_WHAT THIS TASK INVOLVES_
Scan the records below for the line with "cerivastatin-M23 diffusion extracellular" and the line with "cytosine diffusion extracellular". Repeat those two lines and every line between them exactly, and nothing else.

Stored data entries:
Pathway: Fatty acid degradation - Mycobacterium tuberculosis EAI5
KEGG pathway mtx00071
Organism: Mycobacterium tuberculosis EAI5 (Prokaryotes > Bacteria > Actinomycetota > Mycobacterium)
Class: Metabolism > Lipid metabolism

[beta-Oxidation (module M00087, complete in this genome)]
(1) Palmitoyl-CoA => trans-Hexadec-2-enoyl-CoA. Palmitoyl-CoA + FAD <=> trans-Hexadec-2-enoyl-CoA + FADH2 (R01279, EC 1.3.8.7, 1.3.8.8). Catalysed by acyl-CoA dehydrogenase: M943_05115, M943_00720, M943_00845, M943_01230, M943_16210; long-chain-acyl-CoA dehydrogenase: M943_14070.
(2) trans-Hexadec-2-enoyl-CoA <=> (S)-3-Hydroxyhexadecanoyl-CoA. (S)-3-Hydroxyhexadecanoyl-CoA <=> trans-Hexadec-2-enoyl-CoA + H2O (R04738, EC 4.2.1.17). Catalysed by enoyl-CoA hydratase: M943_05640, M943_12840, M943_07715, M943_15685; 3-hydroxyacyl-CoA dehydrogenase / enoyl-CoA hydratase / 3-hydroxybutyryl-CoA epimerase: M943_04505.
(3) (S)-3-Hydroxyhexadecanoyl-CoA <=> 3-Oxopalmitoyl-CoA. (S)-3-Hydroxyhexadecanoyl-CoA + NAD+ <=> 3-Oxopalmitoyl-CoA + NADH + H+ (R04737, EC 1.1.1.35). Catalysed by 3-hydroxyacyl-CoA dehydrogenase / enoyl-CoA hydratase / 3-hydroxybutyryl-CoA epimerase: M943_04505.
(4) 3-Oxopalmitoyl-CoA <=> Tetradecanoyl-CoA + Acetyl-CoA. Tetradecanoyl-CoA + Acetyl-CoA <=> CoA + 3-Oxopalmitoyl-CoA (R03991, EC 2.3.1.16). Catalysed by acetyl-CoA acyltransferase: M943_18230, M943_18280, M943_14410.
(5) Tetradecanoyl-CoA => trans-Tetradec-2-enoyl-CoA. Tetradecanoyl-CoA + FAD <=> trans-Tetradec-2-enoyl-CoA + FADH2 (R03990, EC 1.3.8.7, 1.3.8.8). Catalysed by acyl-CoA dehydrogenase: M943_05115, M943_00720, M943_00845, M943_01230, M943_16210; long-chain-acyl-CoA dehydrogenase: M943_14070.
(6) trans-Tetradec-2-enoyl-CoA <=> (S)-3-Hydroxytetradecanoyl-CoA. (S)-3-Hydroxytetradecanoyl-CoA <=> trans-Tetradec-2-enoyl-CoA + H2O (R04740, EC 4.2.1.17). Catalysed by enoyl-CoA hydratase: M943_05640, M943_12840, M943_07715, M943_15685; 3-hydroxyacyl-CoA dehydrogenase / enoyl-CoA hydratase / 3-hydroxybutyryl-CoA epimerase: M943_04505.
(7) (S)-3-Hydroxytetradecanoyl-CoA <=> 3-Oxotetradecanoyl-CoA. (S)-3-Hydroxytetradecanoyl-CoA + NAD+ <=> 3-Oxotetradecanoyl-CoA + NADH (R04739, EC 1.1.1.35). Catalysed by 3-hydroxyacyl-CoA dehydrogenase / enoyl-CoA hydratase / 3-hydroxybutyryl-CoA epimerase: M943_04505.
(8) 3-Oxotetradecanoyl-CoA <=> Lauroyl-CoA + Acetyl-CoA. Lauroyl-CoA + Acetyl-CoA <=> CoA + 3-Oxotetradecanoyl-CoA (R03858, EC 2.3.1.16). Catalysed by acetyl-CoA acyltransferase: M943_18230, M943_18280, M943_14410.
(9) Lauroyl-CoA => 2-trans-Dodecenoyl-CoA. Lauroyl-CoA + FAD <=> 2-trans-Dodecenoyl-CoA + FADH2 (R03857, EC 1.3.8.7, 1.3.8.8). Catalysed by acyl-CoA dehydrogenase: M943_05115, M943_00720, M943_00845, M943_01230, M943_16210; long-chain-acyl-CoA dehydrogenase: M943_14070.
(10) 2-trans-Dodecenoyl-CoA <=> (S)-3-Hydroxydodecanoyl-CoA. (S)-3-Hydroxydodecanoyl-CoA <=> 2-trans-Dodecenoyl-CoA + H2O (R04170, EC 4.2.1.17). Catalysed by enoyl-CoA hydratase: M943_05640, M943_12840, M943_07715, M943_15685; 3-hydroxyacyl-CoA dehydrogenase / enoyl-CoA hydratase / 3-hydroxybutyryl-CoA epimerase: M943_04505.
(11) (S)-3-Hydroxydodecanoyl-CoA <=> 3-Oxododecanoyl-CoA. (S)-3-Hydroxydodecanoyl-CoA + NAD+ <=> 3-Oxododecanoyl-CoA + NADH + H+ (R04741, EC 1.1.1.35). Catalysed by 3-hydroxyacyl-CoA dehydrogenase / enoyl-CoA hydratase / 3-hydroxybutyryl-CoA epimerase: M943_04505.
(12) 3-Oxododecanoyl-CoA <=> Decanoyl-CoA + Acetyl-CoA. Decanoyl-CoA + Acetyl-CoA <=> CoA + 3-Oxododecanoyl-CoA (R04742, EC 2.3.1.16). Catalysed by acetyl-CoA acyltransferase: M943_18230, M943_18280, M943_14410.
(13) Decanoyl-CoA => trans-Dec-2-enoyl-CoA. Decanoyl-CoA + FAD <=> trans-Dec-2-enoyl-CoA + FADH2 (R04754, EC 1.3.8.7, 1.3.8.8). Catalysed by acyl-CoA dehydrogenase: M943_05115, M943_00720, M943_00845, M943_01230, M943_16210; long-chain-acyl-CoA dehydrogenase: M943_14070.
(14) trans-Dec-2-enoyl-CoA <=> (S)-Hydroxydecanoyl-CoA. (S)-Hydroxydecanoyl-CoA <=> trans-Dec-2-enoyl-CoA + H2O (R04744, EC 4.2.1.17). Catalysed by enoyl-CoA hydratase: M943_05640, M943_12840, M943_07715, M943_15685; 3-hydroxyacyl-CoA dehydrogenase / enoyl-CoA hydratase / 3-hydroxybutyryl-CoA epimerase: M943_04505.
(15) (S)-Hydroxydecanoyl-CoA <=> 3-Oxodecanoyl-CoA. Reaction R04743. No gene of this genome is placed on this step.
(16) 3-Oxodecanoyl-CoA <=> Octanoyl-CoA + Acetyl-CoA. Octanoyl-CoA + Acetyl-CoA <=> CoA + 3-Oxodecanoyl-CoA (R03778, EC 2.3.1.16). Catalysed by acetyl-CoA acyltransferase: M943_18230, M943_18280, M943_14410.
(17) Octanoyl-CoA => trans-Oct-2-enoyl-CoA. Octanoyl-CoA + FAD <=> trans-Oct-2-enoyl-CoA + FADH2 (R03777, EC 1.3.8.7, 1.3.8.8). Catalysed by acyl-CoA dehydrogenase: M943_05115, M943_00720, M943_00845, M943_01230, M943_16210; long-chain-acyl-CoA dehydrogenase: M943_14070.
(18) trans-Oct-2-enoyl-CoA <=> (S)-3-Hydroxyoctanoyl-CoA. (S)-3-Hydroxyoctanoyl-CoA <=> trans-Oct-2-enoyl-CoA + H2O (R04746, EC 4.2.1.17). Catalysed by enoyl-CoA hydratase: M943_05640, M943_12840, M943_07715, M943_15685; 3-hydroxyacyl-CoA dehydrogenase / enoyl-CoA hydratase / 3-hydroxybutyryl-CoA epimerase: M943_04505.
(19) (S)-3-Hydroxyoctanoyl-CoA <=> 3-Oxooctanoyl-CoA. (S)-3-Hydroxyoctanoyl-CoA + NAD+ <=> 3-Oxooctanoyl-CoA + NADH + H+ (R04745, EC 1.1.1.35). Catalysed by 3-hydroxyacyl-CoA dehydrogenase / enoyl-CoA hydratase / 3-hydroxybutyryl-CoA epimerase: M943_04505.
(20) 3-Oxooctanoyl-CoA <=> Hexanoyl-CoA + Acetyl-CoA. Hexanoyl-CoA + Acetyl-CoA <=> CoA + 3-Oxooctanoyl-CoA (R04747, EC 2.3.1.16). Catalysed by acetyl-CoA acyltransferase: M943_18230, M943_18280, M943_14410.
(21) Hexanoyl-CoA => trans-Hex-2-enoyl-CoA. Hexanoyl-CoA + FAD <=> trans-Hex-2-enoyl-CoA + FADH2 (R04751, EC 1.3.8.7, 1.3.8.8). Catalysed by acyl-CoA dehydrogenase: M943_05115, M943_00720, M943_00845, M943_01230, M943_16210; long-chain-acyl-CoA dehydrogenase: M943_14070.
(22) trans-Hex-2-enoyl-CoA <=> (S)-Hydroxyhexanoyl-CoA. (S)-Hydroxyhexanoyl-CoA <=> trans-Hex-2-enoyl-CoA + H2O (R04749, EC 4.2.1.17). Catalysed by enoyl-CoA hydratase: M943_05640, M943_12840, M943_07715, M943_15685; 3-hydroxyacyl-CoA dehydrogenase / enoyl-CoA hydratase / 3-hydroxybutyryl-CoA epimerase: M943_04505.
(23) (S)-Hydroxyhexanoyl-CoA <=> 3-Oxohexanoyl-CoA. (S)-Hydroxyhexanoyl-CoA + NAD+ <=> 3-Oxohexanoyl-CoA + NADH + H+ (R04748, EC 1.1.1.35). Catalysed by 3-hydroxyacyl-CoA dehydrogenase / enoyl-CoA hydratase / 3-hydroxybutyryl-CoA epimerase: M943_04505.
(24) 3-Oxohexanoyl-CoA <=> Butanoyl-CoA + Acetyl-CoA. Acetyl-CoA + Butanoyl-CoA <=> CoA + 3-Oxohexanoyl-CoA (R01177, EC 2.3.1.16, 2.3.1.9). Catalysed by acetyl-CoA C-acetyltransferase: M943_05660, M943_09700, M943_18115, M943_04785, M943_18230, M943_18280, M943_01295, M943_06940, M943_04500; acetyl-CoA acyltransferase: M943_18230, M943_18280, M943_14410.
(25) Butanoyl-CoA => Crotonoyl-CoA. Butanoyl-CoA + FAD <=> FADH2 + Crotonoyl-CoA (R01175, EC 1.3.8.7). Catalysed by acyl-CoA dehydrogenase: M943_05115, M943_00720, M943_00845, M943_01230, M943_16210.
(26) Crotonoyl-CoA <=> (S)-3-Hydroxybutanoyl-CoA. (S)-3-Hydroxybutanoyl-CoA <=> Crotonoyl-CoA + H2O (R03026, EC 4.2.1.17). Catalysed by enoyl-CoA hydratase: M943_05640, M943_12840, M943_07715, M943_15685; 3-hydroxyacyl-CoA dehydrogenase / enoyl-CoA hydratase / 3-hydroxybutyryl-CoA epimerase: M943_04505.
(27) (S)-3-Hydroxybutanoyl-CoA <=> Acetoacetyl-CoA. (S)-3-Hydroxybutanoyl-CoA + NAD+ <=> Acetoacetyl-CoA + NADH + H+ (R01975, EC 1.1.1.35). Catalysed by 3-hydroxyacyl-CoA dehydrogenase / enoyl-CoA hydratase / 3-hydroxybutyryl-CoA epimerase: M943_04505.
(28) Acetoacetyl-CoA <=> Acetyl-CoA. 2 Acetyl-CoA <=> CoA + Acetoacetyl-CoA (R00238, EC 2.3.1.16, 2.3.1.9). Catalysed by acetyl-CoA C-acetyltransferase: M943_05660, M943_09700, M943_18115, M943_04785, M943_18230, M943_18280, M943_01295, M943_06940, M943_04500; acetyl-CoA acyltransferase: M943_18230, M943_18280, M943_14410.

[Further reactions]
(S)-3-Hydroxybutanoyl-CoA <=> (R)-3-Hydroxybutanoyl-CoA (R03276, EC 5.1.2.3). Catalysed by 3-hydroxyacyl-CoA dehydrogenase / enoyl-CoA hydratase / 3-hydroxybutyryl-CoA epimerase: M943_04505.
Acyl-carrier protein + Long-chain fatty acid <=> Long-chain acyl-[acyl-carrier protein]. ATP + Long-chain fatty acid + Acyl-carrier protein <=> AMP + Diphosphate + Long-chain acyl-[acyl-carrier protein] (R01406, EC 6.2.1.20). Catalysed by long-chain-fatty-acid--[acyl-carrier-protein] ligase: M943_07050.
Glutaryl-CoA => Crotonoyl-CoA. Glutaryl-CoA + FAD <=> FADH2 + Crotonoyl-CoA + CO2 (R02487, EC 1.3.8.6). Catalysed by glutaryl-CoA dehydrogenase: M943_02075.
Primary alcohol <=> Aldehyde. Primary alcohol + NAD+ <=> Aldehyde + NADH + H+ (R00623, EC 1.1.1.1). Catalysed by alcohol dehydrogenase: M943_00890, M943_08005; S-(hydroxymethyl)glutathione dehydrogenase / alcohol dehydrogenase: M943_03985; alcohol dehydrogenase, propanol-preferring: M943_09675.
Aldehyde <=> Fatty acid. Aldehyde + NAD+ + H2O <=> Fatty acid + NADH + H+ (R00631, EC 1.2.1.3). Catalysed by aldehyde dehydrogenase (NAD+): M943_04020, M943_01185, M943_00805.
Fatty acid => omega-Hydroxy fatty acid. Fatty acid + Oxygen + 2 Reduced rubredoxin + 2 H+ <=> omega-Hydroxy fatty acid + 2 Oxidized rubredoxin + H2O (R01347, EC 1.14.15.3). Catalysed by alkane 1-monooxygenase: M943_16800.
Oxidized rubredoxin => Reduced rubredoxin. 2 Reduced rubredoxin + NAD+ + H+ <=> 2 Oxidized rubredoxin + NADH (R02000, EC 1.18.1.3). Catalysed by 3-phenylpropionate/trans-cinnamate dioxygenase ferredoxin reductase component: M943_09710.
Reduced rubredoxin + Alkane => Primary alcohol + Oxidized rubredoxin. Alkane + 2 Reduced rubredoxin + Oxygen + 2 H+ <=> 2 Oxidized rubredoxin + Primary alcohol + H2O (R02281, EC 1.14.15.3). Catalysed by alkane 1-monooxygenase: M943_16800.

[Modules complete in this genome]
beta-Oxidation (M00087)
L-Carnitine diffusion extracellular to periplasm | L-Carnitine [extracellular space] <=> L-Carnitine [periplasm] | several | - | - | -
Carnitine/butyrobetaine antiporter, periplasmatic | L-Carnitine [periplasm] + gamma-butyrobetaine [cytosol] <=> L-Carnitine [cytosol] + gamma-butyrobetaine [periplasm] | several | - | - | -
gamma-butyrobetaine diffusion extracellular to periplasm | gamma-butyrobetaine [extracellular space] <=> gamma-butyrobetaine [periplasm] | several | - | - | -
beta-glucuronidase reaction product export cerivastatin-M1, periplasmatic | cerivastatin-M1 [cytosol] => cerivastatin-M1 [periplasm] | several | - | - | -
cerivastatin-M1 diffusion extracellular to periplasm | cerivastatin-M1 [extracellular space] <=> cerivastatin-M1 [periplasm] | several | - | - | -
beta-glucuronidase reaction product export cerivastatin-M23, periplasmatic | cerivastatin-M23 [cytosol] => cerivastatin-M23 [periplasm] | several | - | - | -
cerivastatin-M23 diffusion extracellular to periplasm | cerivastatin-M23 [extracellular space] <=> cerivastatin-M23 [periplasm] | several | - | - | -
cytosine diffusion extracellular to periplasm | cytosine [extracellular space] <=> cytosine [periplasm] | several | - | - | -
cytosine transport in via proton symport, periplasmatic | cytosine [periplasm] + proton [periplasm] => cytosine [cytosol] + proton [cytosol] | several | - | - | -
crotonobetaine diffusion extracellular to periplasm | crotonobetaine [extracellular space] <=> crotonobetaine [periplasm] | several | - | - | -
Crotonobetaine transport, periplasmatic | crotonobetaine [cytosol] => crotonobetaine [periplasm] | several | - | - | -
Cu2+ diffusion extracellular to periplasm | Cu2+ [extracellular space] <=> Cu2+ [periplasm] | several | - | - | -
Copper transport via ABC system, periplasmatic | ATP [cytosol] + Cu2+ [periplasm] + Water [cytosol] => ADP [cytosol] + Cu2+ [cytosol] + proton [cytosol] + hydrogenphosphate [cytosol] | several | - | - | -
Copper export via ATPase, periplasmatic | ATP [cytosol] + Cu2+ [cytosol] + Water [cytosol] => ADP [cytosol] + Cu2+ [periplasm] + proton [cytosol] + hydrogenphosphate [cytosol] | several | - | - | -

Subsystem: Transport, periplasmatic
4393. KLMA_70216_OG_M1_COPII_TransM_ERGL1B_sec_Sec12p_Sar1p_Sec23p_Sec24p_Bet1p_Bos1p_complex Pre budding complex forming for soluble proteins (KLMA_70216_COPII_TransM_ERGL1B_sec_Sec12p_Sar1p_Sec23p_Sec24p_Bet1p_Bos1p_complex)
   H2O[endoplasmic reticulum] + GTP [endoplasmic reticulum] + KLMA_70216_OG_M1 [endoplasmic reticulum] => H+[endoplasmic reticulum] + GDP [endoplasmic reticulum] + phosphate [endoplasmic reticulum] + KLMA_70216_OG_M1_COP_coated [endoplasmic reticulum]

4394. KLMA_70216_OG_M1_COPII_common_ERGLA_Sec12p_Sar1p_Sec23p_Sec24p_Erv29p COPII formation (KLMA_70216_COPII_ERGL_sec_Sec13p_Sec31p_Sec16p_Sed4p_Sec5p_Sec17p_complex)
   KLMA_70216_OG_M1_COP_coated [endoplasmic reticulum] => KLMA 70216 OG M1 COP coated [cytoplasm]

4395. KLMA_70216_OG_M1_COPII_common_ERGLA_Ypt1p_Uso1p_bug1p_Bet3p_Bet5p_Trs20p_Trs23p_Trs31p_Trs33p COPII fusion (KLMA_70216_COPII_ERGL_sec_Ypt1p_Uso1p_bug1p_Bet3p_Bet5p_Trs20p_Trs23p_Trs31p_Trs33p_complex)
   H2O [cytoplasm] + GTP [cytoplasm] + KLMA 70216 OG M1 COP coated [cytoplasm] => H+ [cytoplasm] + phosphate [cytoplasm] + GDP [cytoplasm] + KLMA 70216 OG M1[Golgi] [Golgi]

4396. KLMA_70218_GPI_removal of the unsaturated acyl chain at the sn-2 position of diacylglycerol to form lyso-GPI_Per1p (KLMA_70218_GPIRIII_sec_Per1p_complex)
   H2O[endoplasmic reticulum] + KLMA_70218_GPI_G2 [endoplasmic reticulum] => oleate [endoplasmic reticulum] + KLMA_70218_GPI_G3 [endoplasmic reticulum]

4397. KLMA 70218 GPI G6 GPImisfoldII (KLMA_70218_ERAD5A)
   H2O[endoplasmic reticulum] + KLMA_70218_GPI_G6_misf_G3 [endoplasmic reticulum] => 6-O-2-O-alpha-D-mannosyl-(1-2)-{alpha-D-mannosyl-2-O-((2-aminoethyl)phosphoryl)-(1-2)-alpha-D-mannosyl-(1-6)-2-O-((2-aminoethyl)phosphoryl)-alpha-D-mannosyl-(1-4)-alpha-D-glucosaminyl}-O-inositol-P-ceramide C (C26) [endoplasmic reticulum] + KLMA_70218_GPI_G6_misf_G4 [endoplasmic reticulum]

4398. KLMA 70218 GPI G6 cycle accumulation sec acc kar2p complex (KLMA_70218_cycle_accumulation_sec_acc_Kar2p_complex)
   70 H2O[endoplasmic reticulum] + 70 ATP [endoplasmic reticulum] + KLMA_70218_GPI_G6_misf2 [endoplasmic reticulum] => 70 H+[endoplasmic reticulum] + 70 phosphate [endoplasmic reticulum] + 70 ADP [endoplasmic reticulum] + KLMA_70218_GPI_G6_misfolding_acc [endoplasmic reticulum]

4399. KLMA_70223_ERNG_FLI_NG_Cwh41p_complex ER Glycan trimming I (KLMA_70223_ERNG_FLI_NG_sec_Cwh41p_complex)
   2 H2O[endoplasmic reticulum] + KLMA_70223_G3M9 [endoplasmic reticulum] => 2 D-glucose[endoplasmic reticulum] + KLMA_70223_G2M9 [endoplasmic reticulum]

4400. KLMA_70223_ERNG_FLII_NG_Rot2p_complex ER Glycan trimming II (KLMA_70223_ERNG_FLII_NG_sec_Rot2p_complex)
   2 H2O[endoplasmic reticulum] + KLMA_70223_G2M9 [endoplasmic reticulum] => 2 D-glucose[endoplasmic reticulum] + KLMA_70223_G1M9 [endoplasmic reticulum]
Citrate cycle (TCA cycle) in Gardnerella vaginalis
Subsystem of 2702.332 (emmamglass/Gardnerella_Pangenome), a genome-scale metabolic model of Gardnerella vaginalis. It holds 3 reactions and 4 genes.
The model file names no subsystems; reactions are grouped by the subsystem or pathway that their identifiers have in BiGG, VMH, KEGG or MetaCyc.

- Succinate + Q <=> Fumarate + QH2 in the cytosol. Complex_II (EC 1.3.5.1), encoded by gva:HMPREF0424_0867 or gva:HMPREF0424_0636.
- L-Malate <=> H2O + Fumarate in the cytosol. Fumarate Hydratase (EC 4.2.1.2), encoded by ccv:CCV52592_0433.
- L-Malate + NAD <=> Oxaloacetate + NADH + H+ in the cytosol. Malate Dehydrogenase (Nad) (EC 1.1.1.299, 1.1.1.37), encoded by gva:HMPREF0424_0584.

_WRITTEN SOLUTION_
cerivastatin-M23 diffusion extracellular to periplasm | cerivastatin-M23 [extracellular space] <=> cerivastatin-M23 [periplasm] | several | - | - | -
cytosine diffusion extracellular to periplasm | cytosine [extracellular space] <=> cytosine [periplasm] | several | - | - | -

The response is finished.